Routing the stdout to a file is one of the most common used "commands" in Linux. And one to learn at the very beginning.

  1. ping -i 60 -a IP_address Command – Ping with a Custom Interval

Probably not that useful in day to day usage, but I assume this is one of the most basic commands lot of people used it in the past to test if they have internet access. ping google.com is common, or so I thought.

Otherwise there are some nice listings, such as at (I really should use that one too), du (actually not that hidden, but its probably underrated and people install lot of tools doing same instead) or yes (useful for certain automation, where you know the answer is to proceed). A solid list, but a little bit short and with a few questionable entries.

[–] kbal@fedia.io 4 points 1 week ago (1 children)

There's someone out there to whom the existence of ping -i 30 is news.

The idea of using >file instead of touch file — or cp /dev/null file if it already exists — is new to me, though it doesn't seem all that useful.

[–] caseyweederman@lemmy.ca 2 points 1 week ago

I've been doing echo "" > file
Useless Use of Echo I guess.

[–] kbal@fedia.io 5 points 1 week ago (1 children)

du -sh * | sort -h is a thing I type frequently.

[–] TwilightKiddy@programming.dev 3 points 1 week ago (1 children)

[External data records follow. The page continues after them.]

ATP + D-Ribose 5-phosphate = AMP + D-5-Phospho-ribosyl 1-diphosphate ( Pyrimidine Nucleotides and Nucleosides metabolism )
Source: INOH, through Pathway Commons. Organism: Homo sapiens.
Genes (2): PRPS1L1, PRPS2
Small molecules (4): 5-O-phosphono-alpha-D-ribofuranosyl diphosphate; ATP; D-Ribose 5-phosphate; adenosine 5'-monophosphate
Pathway Commons derived these pairs by rule from the database's reactions. Any PMIDs belong to those reactions, and may not test the pair. Where INOH names a whole class, such as kinases, every member is listed, tested or not.

Binary relations derived from the pathway's reactions:
- D-Ribose 5-phosphate is consumed under control of PRPS1L1; PRPS2 [PMID 8253776].
- Each of adenosine 5'-monophosphate, 5-O-phosphono-alpha-D-ribofuranosyl diphosphate is consumed under control of PRPS1L1, PRPS2.
- D-Ribose 5-phosphate is used to produce 5-O-phosphono-alpha-D-ribofuranosyl diphosphate, adenosine 5'-monophosphate.
- Each of adenosine 5'-monophosphate, 5-O-phosphono-alpha-D-ribofuranosyl diphosphate is used to produce ATP, D-Ribose 5-phosphate.
- Each of PRPS1L1, PRPS2 controls production of 5-O-phosphono-alpha-D-ribofuranosyl diphosphate, D-Ribose 5-phosphate, adenosine 5'-monophosphate.
- adenosine 5'-monophosphate reacts with 5-O-phosphono-alpha-D-ribofuranosyl diphosphate.
atrazine chlorohydrolase
KEGG ortholog K05394
Symbol: atzA
EC: 3.8.1.8

[Reactions catalysed]
- Atrazine + H2O <=> Hydroxyatrazine + Hydrochloric acid (R05558)
- Deisopropyldeethylatrazine + H2O <=> 2-Chloro-4-hydroxy-6-amino-1,3,5-triazine + Ammonia (R05569)
- Melamine + H2O <=> Ammeline + Ammonia (R06968)

[Pathways]
- Atrazine degradation (map00791)
- Metabolic pathways (map01100)
- Microbial metabolism in diverse environments (map01120)

[Functional classification]
- Enzymes > 3. Hydrolases > 3.8  Acting on halide bonds > 3.8.1  In carbon-halide compounds > 3.8.1.8  atrazine chlorohydrolase

[Cross-references]
- GO: 0018788

[References]
- de Souza ML et al. Atrazine chlorohydrolase from Pseudomonas sp. strain ADP: gene sequence, enzyme purification, and protein characterization. J Bacteriol 178:4894-900 (1996) PMID:8759853
- Seffernick JL et al. Enzymatic degradation of chlorodiamino-s-triazine. Appl Environ Microbiol 68:4672-5 (2002) doi:10.1128/AEM.68.9.4672-4675.2002
HCN2
Organism: Homo sapiens

Complexes listed under this subunit:
- HCN2 channel complex: HCN2 x4 [ComplexPortal; PMID 19555650, 17178405, 22006928, 14755292, 25580535, 19181406, 12968185; PDB:3u10]
- [Desoxycorticosterone Acetate co-treated with Sodium Chloride, Dietary co-treated with Potassium Chloride] results in decreased expression of GSTT2 mRNA (PMID 22228705)
- [Desoxycorticosterone co-treated with Sodium Chloride, Dietary] results in increased expression of HAVCR1 mRNA (PMID 21135038)
- AM 251 inhibits the reaction [[Water deficiency co-treated with Sodium Chloride, Dietary deficiency] results in increased expression of HCRT mRNA] (PMID 26468265)
- [Water deficiency co-treated with Sodium Chloride, Dietary deficiency] results in increased expression of HCRT mRNA (PMID 26468265)
- HIF1A protein results in decreased susceptibility to Sodium Chloride, Dietary (PMID 22349312)
- Sodium Chloride, Dietary deficiency results in increased expression of and affects the localization of HSP90AA1 protein (PMID 15497505)
- Sodium Chloride, Dietary deficiency results in increased expression of and affects the localization of HSP90AB1 protein (PMID 15497505)
- [Desoxycorticosterone Acetate co-treated with Sodium Chloride, Dietary co-treated with Potassium Chloride] results in decreased expression of IGF1 mRNA (PMID 22228705)
- IGF2R protein alternative form promotes the reaction [Sodium Chloride, Dietary results in increased expression of VIM protein] (PMID 30450786)
- IGF2R protein alternative form results in increased susceptibility to Sodium Chloride, Dietary (PMID 30450786)
- [IGF2R protein alternative form results in increased susceptibility to Sodium Chloride, Dietary] which results in increased expression of IGF2R protein (PMID 30450786)
- [IGF2R protein alternative form results in increased susceptibility to Sodium Chloride, Dietary] which results in increased expression of MMP2 protein (PMID 30450786)
- [IGF2R protein alternative form results in increased susceptibility to Sodium Chloride, Dietary] which results in increased expression of MMP9 protein (PMID 30450786)
- [IGF2R protein alternative form results in increased susceptibility to Sodium Chloride, Dietary] which results in increased expression of PLAT protein (PMID 30450786)
- [IGF2R protein alternative form results in increased susceptibility to Sodium Chloride, Dietary] which results in increased expression of PLAU protein (PMID 30450786)
- Sodium Chloride, Dietary promotes the reaction [IGF2R protein alternative form results in increased expression of VIM protein] (PMID 30450786)
- 2-tert-butylhydroquinone inhibits the reaction [Sodium Chloride, Dietary results in increased expression of IKBKB protein modified form] (PMID 28844481)
- Amitrole promotes the reaction [Sodium Chloride, Dietary results in decreased expression of IL10 protein] (PMID 25891026)
- catalase-polyethylene glycol inhibits the reaction [Sodium Chloride, Dietary results in decreased expression of IL10 protein] (PMID 25891026)
- GYY 4137 inhibits the reaction [Sodium Chloride, Dietary results in decreased expression of IL10 protein] (PMID 28185984)
- Hydroxylamine promotes the reaction [Sodium Chloride, Dietary results in decreased expression of IL10 protein] (PMID 28185984)
- Thioctic Acid inhibits the reaction [Sodium Chloride, Dietary results in decreased expression of IL10] (PMID 26518973)
- 2-tert-butylhydroquinone inhibits the reaction [Sodium Chloride, Dietary results in increased expression of and results in increased secretion of IL1B protein] (PMID 28844481)
- Amitrole promotes the reaction [Sodium Chloride, Dietary results in increased expression of IL1B protein] (PMID 25891026)
- catalase-polyethylene glycol inhibits the reaction [Sodium Chloride, Dietary results in increased expression of IL1B protein] (PMID 25891026)
- [Desoxycorticosterone co-treated with Sodium Chloride, Dietary] results in increased expression of IL1B mRNA (PMID 21135038)
- GYY 4137 inhibits the reaction [Sodium Chloride, Dietary results in increased expression of IL1B protein] (PMID 28185984)
- Hydroxylamine promotes the reaction [Sodium Chloride, Dietary results in increased expression of IL1B protein] (PMID 28185984)
- Sodium Chloride, Dietary results in increased expression of and results in increased secretion of IL1B protein (PMID 28844481)
- Thioctic Acid inhibits the reaction [Sodium Chloride, Dietary results in increased expression of IL1B] (PMID 26518973)
- Valproic Acid inhibits the reaction [Sodium Chloride, Dietary results in increased expression of IL1B mRNA] (PMID 28693025)
- 2-tert-butylhydroquinone inhibits the reaction [Sodium Chloride, Dietary results in increased expression of and results in increased secretion of IL6 protein] (PMID 28844481)
- Sodium Chloride, Dietary results in increased expression of and results in increased secretion of IL6 protein (PMID 28844481)
- Thioctic Acid inhibits the reaction [Sodium Chloride, Dietary results in increased expression of IL6] (PMID 26518973)
- Valproic Acid inhibits the reaction [Sodium Chloride, Dietary results in increased expression of IL6 mRNA] (PMID 28693025)
- Acarbose inhibits the reaction [[Dietary Sucrose co-treated with Sodium Chloride, Dietary] results in increased expression of INS1 protein] (PMID 9313782)
- [Dietary Sucrose co-treated with Sodium Chloride, Dietary] results in increased expression of INS1 protein (PMID 9313782)
- [Fructose co-treated with Sodium Chloride, Dietary deficiency] results in decreased expression of INSR mRNA (PMID 14633139)
- [Fructose co-treated with Sodium Chloride, Dietary deficiency] results in decreased expression of INSR protein (PMID 14633139)
- [Desoxycorticosterone Acetate co-treated with Sodium Chloride, Dietary co-treated with Potassium Chloride] results in decreased expression of ITM2B mRNA (PMID 22228705)
- [Desoxycorticosterone Acetate co-treated with Sodium Chloride, Dietary co-treated with Potassium Chloride] results in decreased expression of KCNJ1 mRNA (PMID 22228705)
- [Desoxycorticosterone co-treated with Sodium Chloride, Dietary] results in increased expression of LCN2 mRNA (PMID 21135038)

Yea, I love du -hd 1 | sort -h when cleaning up. I absolutely love that I don't need any extra software to quickly locate whatever takes up space. I can do this on any machine without installing anything extra.

[–] caseyweederman@lemmy.ca 1 points 1 week ago (1 children)
[–] TwilightKiddy@programming.dev 2 points 1 week ago

That's a completely different tool, though, no? I just do this for determining when I need to clean up:

df -hx tmpfs

Gives me enough information for this purpose and, again, does not require any additional software, df is part of coreutils.

[–] sxan@midwest.social 4 points 1 week ago

Mine you, this page is clearly targeted at an audience who've never opened a shell before; they're all quite common, and it's almost impossible to have spent any time in bash, zsh, or any bash-ish shell without encountering or using these. Also, a couple are not going to work at all in non-standard shells like fish, nushell, or even more common shells like ash, BusyBox, or the venerable csh, because they're bash built-ins. There's dependency on the GNU toolset, too; some of these commands won't work on FreeBSD, even when running bash, because the SysV tools have different argument lists.

[–] Eyedust@lemmy.dbzer0.com 4 points 1 week ago

Just thinking of commands I need to learn, and I think chroot is up there. Iirc, you can recover from some extremely bad system states with an ISO and chroot.

I understand the basics of what it does from it's description, I just haven't really dived deep enough to feel comfortable with it.